----- SUPPLIED DATA -----

Amino sugar and nucleotide sugar metabolism in Blattabacterium sp. (Blattella germanica) str. Bge
Subsystem of KBase model GCF_000022605.2, a genome-scale metabolic model of Blattabacterium sp. (Blattella germanica) str. Bge. It holds 4 reactions and 3 genes.
The model file names no subsystems; reactions are grouped by the subsystem or pathway that their identifiers have in BiGG, VMH, KEGG or MetaCyc.

reaction | equation | compartment | EC | gene rule | PMID
UDP-N-acetylmuramate:NADP+ oxidoreductase | NADP + UDP-MurNAc <=> NADPH + H+ + UDP-N-acetylglucosamine enolpyruvate | cytosol | 1.1.1.158, 1.3.1.98 | BLBBGE_RS01850 | -
Phosphoenolpyruvate:UDP-N-acetyl-D-glucosamine 1-carboxyvinyl-transferase | UDP-N-acetylglucosamine + Phosphoenolpyruvate <=> Phosphate + UDP-N-acetylglucosamine enolpyruvate | cytosol | 2.5.1.7 | BLBBGE_RS00670 | -
D-Glucosamine 1-phosphate 1,6-phosphomutase | D-Glucosamine1-phosphate <=> D-Glucosamine phosphate | cytosol | 5.4.2.10 | BLBBGE_RS00780 | -
Acetyl-CoA:D-glucosamine-1-phosphate N-acetyltransferase | Acetyl-CoA + D-Glucosamine1-phosphate => CoA + H+ + N-Acetyl-D-glucosamine1-phosphate | cytosol | 2.3.1.157 | - | -

Genes: BLBBGE_RS01850, BLBBGE_RS00670, BLBBGE_RS00780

-----

__WORK TO COMPLETE__. Copy out each line of the material above, word for word, from the first down to the line containing "Subsystem of KBase". Add nothing.

__EXERCISE SOLUTION__.
Amino sugar and nucleotide sugar metabolism in Blattabacterium sp. (Blattella germanica) str. Bge
Subsystem of KBase model GCF_000022605.2, a genome-scale metabolic model of Blattabacterium sp. (Blattella germanica) str. Bge. It holds 4 reactions and 3 genes.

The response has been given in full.